=== Provided data ===

1196178.3 (emmamglass/PATHGENN): Aminobenzoate degradation
Organism: Listeria monocytogenes serotype 1/2a str. 98-2035
5 reactions and 10 genes.
The model file names no subsystems; reactions are grouped by the subsystem or pathway that their identifiers have in BiGG, VMH, KEGG or MetaCyc.

1. 4-Nitrophenylphosphatase (rxn27618_c), EC 3.1.3.1, 3.1.3.2, 3.1.3.41
   4-Nitrophenyl phosphate + H2O <-> PNP + Phosphate  (cytosol)
   Genes: salr:FQU85_09145 or lmo:lmo2401

2. vanillin:NAD oxidoreductase (rxn03969_c), EC 1.2.1.67
   Vanillin + H2O + NAD <-> Vanillate + NADH + 2 H+  (cytosol)
   Genes: phr:C6569_00880 or pstg:E8M01_18255

3. Acylamide aminohydrolase (rxn03869_c), EC 3.5.1.4
   Benzamide + H2O -> NH3 + Benzoate  (cytosol)
   Genes: fbt:D770_25305 or lagg:B0E33_10030 or lmn:LM5578_0928 or lmn:LM5578_0257

4. rxn07541 (rxn07541_c), EC 1.7.1.-
   o-Nitrobenzoate + 2 NADPH + 2 H+ <-> o-Hydroxylaminobenzoate + H2O + 2 NADP  (cytosol)
   Genes: ag:BAF56676

5. Benzoyl phosphate phosphohydrolase (rxn01034_c), EC 3.6.1.7
   Benzoyl phosphate + H2O -> Phosphate + H+ + Benzoate  (cytosol)
   Genes: lmo:lmo1381
De novo purine biosynthesis, PRPP + glutamine => IMP (module M00048, complete in this genome):
1) 5-Phospho-alpha-D-ribose 1-diphosphate + L-Glutamine => 5-Phosphoribosylamine. 5-Phosphoribosylamine + Diphosphate + L-Glutamate <=> L-Glutamine + 5-Phospho-alpha-D-ribose 1-diphosphate + H2O (R01072, EC 2.4.2.14). Catalysed by amidophosphoribosyltransferase: purF (ATDW_26960).
2) 5-Phosphoribosylamine => 5'-Phosphoribosylglycinamide. ATP + 5-Phosphoribosylamine + Glycine <=> ADP + Orthophosphate + 5'-Phosphoribosylglycinamide (R04144, EC 6.3.4.13). Catalysed by phosphoribosylamine---glycine ligase: purD (ATDW_32500).
3) 5'-Phosphoribosylglycinamide => 5'-Phosphoribosyl-N-formylglycinamide. 10-Formyltetrahydrofolate + 5'-Phosphoribosylglycinamide <=> Tetrahydrofolate + 5'-Phosphoribosyl-N-formylglycinamide (R04325, EC 2.1.2.2). Catalysed by phosphoribosylglycinamide formyltransferase 1: purN (ATDW_30260).
4) 5'-Phosphoribosyl-N-formylglycinamide => 2-(Formamido)-N1-(5'-phosphoribosyl)acetamidine. ATP + 5'-Phosphoribosyl-N-formylglycinamide + L-Glutamine + H2O <=> ADP + Orthophosphate + 2-(Formamido)-N1-(5'-phosphoribosyl)acetamidine + L-Glutamate (R04463, EC 6.3.5.3). Catalysed by phosphoribosylformylglycinamidine synthase subunit PurS: purS (ATDW_30690); phosphoribosylformylglycinamidine synthase subunit PurQ / glutaminase: purQ (ATDW_30700); phosphoribosylformylglycinamidine synthase subunit PurL: purL (ATDW_30720).
5) 2-(Formamido)-N1-(5'-phosphoribosyl)acetamidine => Aminoimidazole ribotide. ATP + 2-(Formamido)-N1-(5'-phosphoribosyl)acetamidine <=> ADP + Orthophosphate + Aminoimidazole ribotide (R04208, EC 6.3.3.1). Catalysed by phosphoribosylformylglycinamidine cyclo-ligase: purM (ATDW_30270).
6) Aminoimidazole ribotide => 5-Carboxyamino-1-(5-phospho-D-ribosyl)imidazole. ATP + Aminoimidazole ribotide + HCO3- <=> ADP + Orthophosphate + 5-Carboxyamino-1-(5-phospho-D-ribosyl)imidazole (R07404, EC 6.3.4.18). Catalysed by 5-(carboxyamino)imidazole ribonucleotide synthase: ATDW_25040.
7) 5-Carboxyamino-1-(5-phospho-D-ribosyl)imidazole <=> 1-(5-Phospho-D-ribosyl)-5-amino-4-imidazolecarboxylate (R07405, EC 5.4.99.18). Catalysed by 5-(carboxyamino)imidazole ribonucleotide mutase: purE (ATDW_25030).
8) 1-(5-Phospho-D-ribosyl)-5-amino-4-imidazolecarboxylate <=> 1-(5'-Phosphoribosyl)-5-amino-4-(N-succinocarboxamide)-imidazole. ATP + 1-(5-Phospho-D-ribosyl)-5-amino-4-imidazolecarboxylate + L-Aspartate <=> ADP + Orthophosphate + 1-(5'-Phosphoribosyl)-5-amino-4-(N-succinocarboxamide)-imidazole (R04591, EC 6.3.2.6). Catalysed by phosphoribosylaminoimidazole-succinocarboxamide synthase: ATDW_30680.
9) 1-(5'-Phosphoribosyl)-5-amino-4-(N-succinocarboxamide)-imidazole <=> 1-(5'-Phosphoribosyl)-5-amino-4-imidazolecarboxamide. 1-(5'-Phosphoribosyl)-5-amino-4-(N-succinocarboxamide)-imidazole <=> Fumarate + 1-(5'-Phosphoribosyl)-5-amino-4-imidazolecarboxamide (R04559, EC 4.3.2.2). Catalysed by adenylosuccinate lyase: ATDW_30650.
10) 1-(5'-Phosphoribosyl)-5-amino-4-imidazolecarboxamide => 1-(5'-Phosphoribosyl)-5-formamido-4-imidazolecarboxamide. 10-Formyltetrahydrofolate + 1-(5'-Phosphoribosyl)-5-amino-4-imidazolecarboxamide <=> Tetrahydrofolate + 1-(5'-Phosphoribosyl)-5-formamido-4-imidazolecarboxamide (R04560, EC 2.1.2.3). Catalysed by phosphoribosylaminoimidazolecarboxamide formyltransferase / IMP cyclohydrolase: purH (ATDW_00180).
11) 1-(5'-Phosphoribosyl)-5-formamido-4-imidazolecarboxamide <=> IMP. IMP + H2O <=> 1-(5'-Phosphoribosyl)-5-formamido-4-imidazolecarboxamide (R01127, EC 3.5.4.10). Catalysed by phosphoribosylaminoimidazolecarboxamide formyltransferase / IMP cyclohydrolase: purH.
Folate transport and metabolism - Enterobacter sp. AN-K1
KEGG pathway enk04981
Organism: Enterobacter sp. AN-K1 (Prokaryotes > Bacteria > Enterobacteria > Enterobacter)
Class: Organismal Systems > Digestive system

Genes:
  folA (LOC22_14265): type 3 dihydrofolate reductase [K00287; EC 1.5.1.3]
  mmuM (LOC22_15380): homocysteine S-methyltransferase [K00547; EC 2.1.1.10]
  metH (LOC22_12230): methionine synthase [K00548; EC 2.1.1.13]
  thyA (LOC22_06285): thymidylate synthase [K00560; EC 2.1.1.45]
  LOC22_04500: serine hydroxymethyltransferase [K00600; EC 2.1.2.1]
  LOC22_06715: 5-formyltetrahydrofolate cyclo-ligase [K01934; EC 6.3.3.2]
De Novo Triacylglycerol Biosynthesis TG(i-22:0/18:0/i-21:0) (SMP0041809, PW042713)

Organism: Homo sapiens
Category: Metabolic

Description
A triglyceride (TG, triacylglycerol, TAG, or triacylglyceride) is an ester derived from glycerol and three fatty acids. Triglycerides are the main constituents of body fat in humans and other animals, as well as vegetable fat. They are also present in the blood to enable the bidirectional transference of adipose fat and blood glucose from the liver, and are a major component of human skin oils. (Wikipedia) De novo biosynthesis of triglycerides is also known as the phosphatidic acid pathway, and it is mainly associated with the liver and adipose tissue. All membrane-localized enzymes are coloured dark green in the image. First, dihydroxyacetone phosphate (or glycerone phosphate) from glycolysis is used by the cytosolic enzyme glycerol-3-phosphate dehydrogenase [NAD(+)] to synthesize sn-glycerol 3-phosphate. Second, the mitochondrial outer membrane enzyme glycerol-3-phosphate acyltransferase esterifies an acyl-group to the sn-1 position of sn-glycerol 3-phosphate to form 1-acyl-sn-glycerol 3-phosphate (lysophosphatidic acid or LPA). The next three steps are localized to the endoplasmic reticulum membrane. The enzyme 1-acyl-sn-glycerol-3-phosphate acyltransferase converts LPA into phosphatidic acid (1,2-diacyl-sn-glycerol 3-phosphate) by esterifying an acyl-group to the sn-2 position of the glycerol backbone. Next, magnesium-dependent phosphatidate phosphatase catalyzes the conversion of phosphatidic acid into diacylglycerol. Last, the enzyme diacylglycerol O-acyltransferase synthesizes triacylglycerol from diacylglycerol and a fatty acyl-CoA.

Proteins
Glycerol-3-phosphate acyltransferase 1, mitochondrial (GPAM, Q9HCL2); Glycerol-3-phosphate dehydrogenase [NAD(+)], cytoplasmic (GPD1, P21695); 1-acyl-sn-glycerol-3-phosphate acyltransferase alpha (AGPAT1, Q99943); Diacylglycerol O-acyltransferase 1 (DGAT1, O75907); Phosphatidate phosphatase LPIN1 (LPIN1, Q14693)

Metabolites
Coenzyme A; DG(i-22:0/18:0/0:0); Dihydroxyacetone phosphate; Glycerol 3-phosphate; Hydrogen Ion; Isodocosanoyl-CoA; Isoheneicosanoyl-CoA; LPA(i-22:0/0:0); NAD; NADH; PA(i-22:0/18:0); Phosphate; Stearoyl-CoA; TG(i-22:0/18:0/i-21:0); Water

Reactions and transport
1. NADH + Dihydroxyacetone phosphate + Hydrogen Ion => NAD + Glycerol 3-phosphate; catalyst: Glycerol-3-phosphate dehydrogenase [NAD(+)], cytoplasmic (GPD1)
2. Isodocosanoyl-CoA + Glycerol 3-phosphate => Coenzyme A + LPA(i-22:0/0:0); catalyst: Glycerol-3-phosphate acyltransferase 1, mitochondrial (GPAM)
3. Stearoyl-CoA + LPA(i-22:0/0:0) => Coenzyme A + PA(i-22:0/18:0); catalyst: 1-acyl-sn-glycerol-3-phosphate acyltransferase alpha (AGPAT1)
4. Water + PA(i-22:0/18:0) => DG(i-22:0/18:0/0:0) + Phosphate; catalyst: Phosphatidate phosphatase LPIN1 (LPIN1)
5. Isoheneicosanoyl-CoA + DG(i-22:0/18:0/0:0) => Coenzyme A + TG(i-22:0/18:0/i-21:0); catalyst: Diacylglycerol O-acyltransferase 1 (DGAT1)

Linked pathways
Glycolysis via Dihydroxyacetone phosphate

References
PMID 18238778, PMID 21873652, PMID 16214399, PMID 8944226, PMID 24549054, PMID 7772607, PMID 14702039, PMID 17974005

===

> [Instructions to follow]:
Lines of the listing above that hold the string "phosphoribosylformylglycinamidine" should each be copied.

> [Answer space]:
4) 5'-Phosphoribosyl-N-formylglycinamide => 2-(Formamido)-N1-(5'-phosphoribosyl)acetamidine. ATP + 5'-Phosphoribosyl-N-formylglycinamide + L-Glutamine + H2O <=> ADP + Orthophosphate + 2-(Formamido)-N1-(5'-phosphoribosyl)acetamidine + L-Glutamate (R04463, EC 6.3.5.3). Catalysed by phosphoribosylformylglycinamidine synthase subunit PurS: purS (ATDW_30690); phosphoribosylformylglycinamidine synthase subunit PurQ / glutaminase: purQ (ATDW_30700); phosphoribosylformylglycinamidine synthase subunit PurL: purL (ATDW_30720).
5) 2-(Formamido)-N1-(5'-phosphoribosyl)acetamidine => Aminoimidazole ribotide. ATP + 2-(Formamido)-N1-(5'-phosphoribosyl)acetamidine <=> ADP + Orthophosphate + Aminoimidazole ribotide (R04208, EC 6.3.3.1). Catalysed by phosphoribosylformylglycinamidine cyclo-ligase: purM (ATDW_30270).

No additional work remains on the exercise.